In a weekend posting on the company’s Web site, Yahoo said it was undertaking a deliberate review of Microsoft’s unsolicited offer to pay Yahoo shareholders either $31 in cash, or 0.9509 of a share of Microsoft common stock.
The review “will include evaluating all of the Company’s strategic alternatives including maintaining Yahoo! as an independent company,” the posting said. “A review process like this is fluid, and it can take quite a bit of time.”
In response to a frequently asked question about whether Yahoo would seek proposals from other companies, also posted on its Web site, the company said it was going to evaluate all options.
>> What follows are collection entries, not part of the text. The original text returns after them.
6-methyl-trans-oct-2-enoyl-ACPNAD+ oxidoreductase (A-specific) | 6-methyl-trans-oct-2-enoyl-ACP + H+ + NADH → 6-methyl-octanoyl-ACP + NAD+ | cytosol | 1.3.1.9 | BD27_RS11170 | -
6-methyl-octanoyl-ACPmalonyl-[acyl-carrier-protein] C-acyltransferase (decarboxylating) | 6-methyl-octanoyl-ACP + H+ + Malonyl-[acyl-carrier protein] → 8-methyl-3-oxo-decanoyl-ACP + acyl carrier protein + CO2 | cytosol | 2.3.1.41 | (BD27_RS08050 or BD27_RS09065) and BD27_RS09045 | -
8-methyl-3-oxo-decanoyl-ACPNADP+ oxidoreductase | 8-methyl-3-oxo-decanoyl-ACP + H+ + NADPH ⇌ 8-methyl-3-hydroxy-decanoyl-ACP + NADP+ | cytosol | 1.1.1.100 | BD27_RS08030 or BD27_RS09055 | -
8-methyl-3-hydroxy-decanoyl-ACP hydro-lyase | 8-methyl-3-hydroxy-decanoyl-ACP → 8-methyl-trans-dec-2-enoyl-ACP + H2O | cytosol | 4.2.1.59 | - | -
8-methyl-trans-dec-2-enoyl-ACPNAD+ oxidoreductase (A-specific) | 8-methyl-trans-dec-2-enoyl-ACP + H+ + NADH → 8-methyl-decanoyl-ACP + NAD+ | cytosol | 1.3.1.9 | BD27_RS11170 | -
8-methyl-decanoyl-ACPmalonyl-[acyl-carrier-protein] C-acyltransferase (decarboxylating) | 8-methyl-decanoyl-ACP + H+ + Malonyl-[acyl-carrier protein] → 10-methyl-3-oxo-dodecanoyl-ACP + acyl carrier protein + CO2 | cytosol | 2.3.1.41 | BD27_RS09045 and (BD27_RS08050 or BD27_RS09065) | -
10-methyl-3-oxo-dodecanoyl-ACPNADP+ oxidoreductase | 10-methyl-3-oxo-dodecanoyl-ACP + H+ + NADPH ⇌ 10-methyl-3-hydroxy-dodecanoyl-ACP + NADP+ | cytosol | 1.1.1.100 | BD27_RS08030 or BD27_RS09055 | -
10-methyl-3-hydroxy-dodecanoyl-ACP hydro-lyase | 10-methyl-3-hydroxy-dodecanoyl-ACP → 10-methyl-trans-dodec-2-enoyl-ACP + H2O | cytosol | 4.2.1.59 | - | -
10-methyl-trans-dodec-2-enoyl-ACPNAD+ oxidoreductase (A-specific) | 10-methyl-trans-dodec-2-enoyl-ACP + H+ + NADH → 10-methyl-dodecanoyl-ACP + NAD+ | cytosol | 1.3.1.9 | BD27_RS11170 | -
10-methyl-dodecanoyl-ACPmalonyl-[acyl-carrier-protein] C-acyltransferase (decarboxylating) | 10-methyl-dodecanoyl-ACP + H+ + Malonyl-[acyl-carrier protein] → 12-methyl-3-oxo-tetra-decanoyl-ACP + acyl carrier protein + CO2 | cytosol | 2.3.1.41 | BD27_RS09045 and (BD27_RS08050 or BD27_RS09065) | -
12-methyl-3-oxo-tetra-decanoyl-ACPNADP+ oxidoreductase | 12-methyl-3-oxo-tetra-decanoyl-ACP + H+ + NADPH ⇌ 12-methyl-3-hydroxy-tetra-decanoyl-ACP + NADP+ | cytosol | 1.1.1.100 | BD27_RS09055 or BD27_RS08030 | -
12-methyl-3-hydroxy-tetra-decanoyl-ACP hydro-lyase | 12-methyl-3-hydroxy-tetra-decanoyl-ACP → 12-methyl-trans-tetra-dec-2-enoyl-ACP + H2O | cytosol | 4.2.1.59 | - | -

Analysts cited Comcast Corp (NasdaqGS:CMCSA – News), Viacom Inc (NYSE:VIA-B – News) and General Electric Co (NYSE:GE – News) among possible bidders, although they also said few companies had the balance sheet to compete with Microsoft or were as natural a fit for Yahoo.
Microsoft’s bold move to buy the Silicon Valley company would create a combined entity better able to respond to the growing dominance of Google Inc (NasdaqGS:GOOG – News) in Web search and digital advertising.
Microsoft said it has courted Yahoo for the last 18 months, but its earlier approaches were rebuffed and it decided to make its offer public to Yahoo shareholders.
Yahoo shares shot up about 48 percent to $28.33 on the news of Microsoft’s offer.